Já o inconsciente pessoal, como proposto por Freud no início do movimento psicanalítico, a compreensão era de que essa instância psíquica era apenas um depositário de material rejeitado ou reprimido. Segundo a psicóloga e psicanalista junguiana Andrea Fiúza Hunt, a ideia anterior à descoberta de Jung era a de que nascíamos sem nada e com o passar da vida criaríamos nossa história. Algumas coisas eram mantidas no plano de frente, no consciente; outras eram reprimidas, colocadas no inconsciente, por serem traumáticas, ou porque se esquecia. Era desse lugar que viriam os sonhos. Foi com Jung que os sonhos passaram a ser percebidos como algo muito além do que apenas a manifestação de desejos reprimidos.

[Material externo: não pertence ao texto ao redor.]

Histidine metabolism in Agrobacterium sp. (strain H13-3)
Subsystem of Path2Models BMID000000141039, a genome-scale metabolic model of Agrobacterium sp. (strain H13-3). It holds 21 reactions and 48 genes.
The model assigns no subsystems; reactions are grouped by the KEGG pathway of their KEGG reaction. Arrows are two-way because the pipeline did not curate directions.

1. 4-imidazolone-5-propanoate amidohydrolase, EC 3.5.2.7
   H(+) + H2O + 4-Imidazolone-5-propanoate ⇌ H(+) + N-formimidoyl-L-glutamate(1-)  (intracellular)
   Genes: AGROH133_12496 or MetaCyc_GH59_4081_MONOMER

2. N-Formimino-L-glutamate formiminohydrolase, EC 3.5.3.8
   H2O + N-formimidoyl-L-glutamate(1-) ⇌ formamide + L-glutamate  (intracellular)
   Genes: AGROH133_12494 or MetaCyc_GH59_4079_MONOMER or MetaCyc_GH59_4867_MONOMER

3. 5-Amino-2-oxopentanoate:2-oxoglutarate aminotransferase, EC 2.6.1.9
   3-(imidazol-4-yl)-2-oxopropyl phosphate(2-) + L-glutamate ⇌ L-histidinol phosphate(1-) + 2-oxoglutarate  (intracellular)
   Genes: AGROH133_04997 or AGROH133_08660 or AGROH133_11937 or MetaCyc_GH59_3828_MONOMER or MetaCyc_GH59_956_MONOMER or MetaCyc_GH59_2504_MONOMER

4. R00270
   H(+) + H2O + 4-oxoglutaramate ⇌ H(+) + NH4(+) + 2-oxoglutarate  (intracellular)

5. L-histidine ammonia-lyase (urocanate-forming), EC 4.3.1.3
   NH4(+) + trans-urocanate ⇌ L-histidine zwitterion  (intracellular)
   Genes: AGROH133_12495 or AGROH133_13201 or MetaCyc_GH59_4080_MONOMER or MetaCyc_GH59_4395_MONOMER

6. L-histidinal:NAD+ oxidoreductase, EC 1.1.1.23
   H2O + L-histidinal + NAD(+) ⇌ 2 H(+) + NADH(2-) + L-histidine zwitterion  (intracellular)
   Genes: AGROH133_03921 or MetaCyc_GH59_486_MONOMER

7. S-adenosyl-L-methionine:L-histidine N-methyltransferase, EC 2.1.1.-
   H(+) + S-adenosyl-L-homocysteine + N(pros)-methyl-L-histidine ⇌ L-histidine zwitterion + S-adenosyl-L-methionine  (intracellular)
   Genes: AGROH133_08305

8. Imidazole acetaldehyde:NAD+ oxidoreductase, EC 1.2.1.3
   2 H(+) + NADH(2-) + imidazole-4-acetate ⇌ imidazole-4-acetaldehyde + H2O + NAD(+)  (intracellular)
   Genes: AGROH133_11457 or AGROH133_13024 or MetaCyc_GH59_3629_MONOMER or MetaCyc_GH59_3979_MONOMER or MetaCyc_GH59_4309_MONOMER or MetaCyc_GH59_4405_MONOMER or MetaCyc_GH59_5314_MONOMER or MetaCyc_GH59_5328_MONOMER or MetaCyc_GH59_2168_MONOMER

9. L-Histidinol:NAD+ oxidoreductase, EC 1.1.1.23
   H(+) + NADH(2-) + L-histidinal ⇌ L-histidinol(1+) + NAD(+)  (intracellular)
   Genes: AGROH133_03921 or MetaCyc_GH59_486_MONOMER

10. L-Histidinol-phosphate phosphohydrolase, EC 3.1.3.15
   L-histidinol(1+) + phosphate ⇌ L-histidinol phosphate(1-) + H2O  (intracellular)
   Genes: MetaCyc_GH59_44_MONOMER

11. N-Formimino-L-glutamate iminohydrolase, EC 3.5.3.13
   H2O + N-formimidoyl-L-glutamate(1-) ⇌ N-formyl-L-glutamate(2-) + NH4(+)  (intracellular)
   Genes: MetaCyc_GH59_4082_MONOMER

12. N-Formyl-L-glutamate amidohydrolase, EC 3.5.1.68
   formate + L-glutamate ⇌ N-formyl-L-glutamate(2-) + H2O  (intracellular)
   Genes: MetaCyc_GH59_4032_MONOMER or MetaCyc_GH59_2092_MONOMER

13. R04558, EC 2.4.2.-, 4.1.3.-
   H(+) + D-erythro-1-(imidazol-4-yl)glycerol 3-phosphate(2-) + 5-amino-1-(5-phospho-D-ribosyl)imidazole-4-carboxamide(2-) + L-glutamate ⇌ 5-[(5-phospho-1-deoxy-D-ribulos-1-ylimino)methylamino]-1-(5-phospho-D-ribosyl)imidazole-4-carboxamide + L-glutamine zwitterion  (intracellular)
   Genes: AGROH133_02849 or AGROH133_02851 or MetaCyc_GH59_40_MONOMER or MetaCyc_GH59_42_MONOMER

14. N-(5'-Phospho-D-ribosylformimino)-5-amino-1- (5''-phospho-D-ribosyl)-4-imidazolecarboxamide ketol-isomerase, EC 5.3.1.16
   1-(5-phospho-D-ribosyl)-5-[(5-phospho-D-ribosylamino)methylideneamino]imidazole-4-carboxamide(4-) ⇌ 5-[(5-phospho-1-deoxy-D-ribulos-1-ylimino)methylamino]-1-(5-phospho-D-ribosyl)imidazole-4-carboxamide  (intracellular)
   Genes: AGROH133_02850 or MetaCyc_GH59_41_MONOMER

15. 5-Formiminotetrahydrofolate:L-glutamate N-formiminotransferase, EC 2.1.2.5, 4.3.1.4
   L-glutamate + 5-formimidoyltetrahydrofolate(2-) ⇌ N-formimidoyl-L-glutamate(1-) + (6S)-5,6,7,8-tetrahydrofolate  (intracellular)
   Genes: AGROH133_12494

16. 4,5-Dihydro-4-oxo-5-imidazolepropanoate hydro-lyase, EC 4.2.1.49
   H(+) + 4-Imidazolone-5-propanoate ⇌ H(+) + H2O + trans-urocanate  (intracellular)
   Genes: AGROH133_12493 or MetaCyc_GH59_4078_MONOMER

17. 1-(5-phospho-D-ribosyl)-ATP:diphosphate phospho-alpha-D-ribosyl-transferase, EC 2.4.2.17
   ATP + 5-phosphoribosyl diphosphate ⇌ diphosphate(3-) + 1-(5-phospho-D-ribosyl)-ATP  (intracellular)
   Genes: AGROH133_04219 or AGROH133_04220 or MetaCyc_GH59_622_MONOMER or MetaCyc_GH59_623_MONOMER

18. Phosphoribosyl-ATP pyrophosphohydrolase, EC 3.6.1.31
   H(+) + diphosphate(3-) + 1-(5-phosphoribosyl)-5'-AMP ⇌ 1-(5-phospho-D-ribosyl)-ATP + H2O  (intracellular)
   Genes: AGROH133_02848 or MetaCyc_GH59_39_MONOMER

19. D-erythro-1-(Imidazol-4-yl)glycerol 3-phosphate hydro-lyase, EC 4.2.1.19
   3-(imidazol-4-yl)-2-oxopropyl phosphate(2-) + H2O ⇌ D-erythro-1-(imidazol-4-yl)glycerol 3-phosphate(2-)  (intracellular)
   Genes: AGROH133_02856 or MetaCyc_GH59_44_MONOMER

20. 1-(5-phospho-D-ribosyl)-AMP 1,6-hydrolase, EC 3.5.4.19
   1-(5-phospho-D-ribosyl)-5-[(5-phospho-D-ribosylamino)methylideneamino]imidazole-4-carboxamide(4-) ⇌ 1-(5-phosphoribosyl)-5'-AMP + H2O  (intracellular)
   Genes: AGROH133_06711 or MetaCyc_GH59_1711_MONOMER

21. R04282
   H(+) + H2O + 4-Imidazolone-5-propanoate ⇌ H(+) + formyl-isoglutamine  (intracellular)

Genes: AGROH133_12494, MetaCyc_GH59_4079_MONOMER, MetaCyc_GH59_4867_MONOMER, AGROH133_12496, MetaCyc_GH59_4081_MONOMER, AGROH133_12493, MetaCyc_GH59_4078_MONOMER, AGROH133_12495, AGROH133_13201, MetaCyc_GH59_4080_MONOMER, MetaCyc_GH59_4395_MONOMER, AGROH133_11457, AGROH133_13024, MetaCyc_GH59_3629_MONOMER, MetaCyc_GH59_3979_MONOMER, MetaCyc_GH59_4309_MONOMER, MetaCyc_GH59_4405_MONOMER, MetaCyc_GH59_5314_MONOMER, MetaCyc_GH59_5328_MONOMER, MetaCyc_GH59_2168_MONOMER, AGROH133_04219, AGROH133_04220, MetaCyc_GH59_622_MONOMER, MetaCyc_GH59_623_MONOMER, AGROH133_03921, MetaCyc_GH59_486_MONOMER, AGROH133_04997, AGROH133_08660, AGROH133_11937, MetaCyc_GH59_3828_MONOMER, MetaCyc_GH59_956_MONOMER, MetaCyc_GH59_2504_MONOMER, AGROH133_02856, MetaCyc_GH59_44_MONOMER, AGROH133_02850, MetaCyc_GH59_41_MONOMER, AGROH133_06711, MetaCyc_GH59_1711_MONOMER, AGROH133_02848, MetaCyc_GH59_39_MONOMER, AGROH133_02849, AGROH133_02851, MetaCyc_GH59_40_MONOMER, MetaCyc_GH59_42_MONOMER, AGROH133_08305, MetaCyc_GH59_4032_MONOMER, MetaCyc_GH59_2092_MONOMER, MetaCyc_GH59_4082_MONOMER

A observação dessas mensagens era o que Jung, e hoje os analistas que trabalham em sua perspectiva, usava para observar como o inconsciente agiam sobre nossa vida diária. “Tratam-se de instrumentos fundamentais para compreender como o homem age. Os sonhos são parte de um arsenal de conhecimento à disposição de cada indivíduo e, quando surgem, comentam sobre sua atividade. É por isso que, anotado, o sonho pode nos ajudar.” Segundo Inácio, é importante refletir, ponderar e sobretudo tentar explicar seu significado. Ao lidar com os sonhos nas sessões analíticas, o importante é a relação e a percepção do paciente com as associações que fez daquela imagem.

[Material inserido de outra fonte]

NbombycisCQ1 (maureencarey/paradigm): Valine, leucine, and isoleucine metabolism
Organism: an organism or community that the file does not name
4 reactions and 1 gene.
The model file names no subsystems; reactions are grouped by the subsystem or pathway that their identifiers have in BiGG, VMH, KEGG or MetaCyc.

reaction | equation | compartment | EC | gene rule | PMID
3M2OBLOXRD: 3-Methyl-2-oxobutanoate:lipoamide oxidoreductase(decarboxylating and acceptor-2-methylpropanoylating) | 3-Methyl-2-oxobutanoate + H+ + Lipoamide → S-(2-Methylpropanoyl)-dihydrolipoamide + CO2 | cytosol | 1.2.4.4 | NBO_32g0044-t26_1-p1 | -
ACHBS: 2-aceto-2-hydroxybutanoate synthase | 2-Oxobutanoate + H+ + Pyruvate → (S)-2-Aceto-2-hydroxybutanoate + CO2 | cytosol | 2.2.1.6 | - | -
KARA2: Ketol-acid reductoisomerase (2-Acetolactate) | (S)-2-Aceto-2-hydroxybutanoate + H+ + NADPH → (R)-2,3-Dihydroxy-3-methylpentanoate + NADP+ | cytosol | 1.1.1.86 | - | -
DHAD2: Dihydroxy-acid dehydratase (2,3-dihydroxy-3-methylpentanoate) | (R)-2,3-Dihydroxy-3-methylpentanoate → (S)-3-Methyl-2-oxopentanoate + H2O | cytosol | 4.2.1.9 | - | -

Já os pesadelos são, por definição, sonhos ruins que causam um impacto negativo muito forte. Segundo Inácio, o inconsciente está muito interessado que a pessoa preste atenção naquela imagem e por isso ela vem com uma carga emotiva muito intensa. “Ao invés de simplesmente descartar as dificuldades emocional e psíquica, ou investir em demasia na busca de sua causa, à vezes é mais importante tentar entender a finalidade delas, pois, possivelmente, esse descompasso é motivado por alguma intenção alojada no inconsciente que clama por fazer do indivíduo um ser mais inteiro”, explica o psicanalista.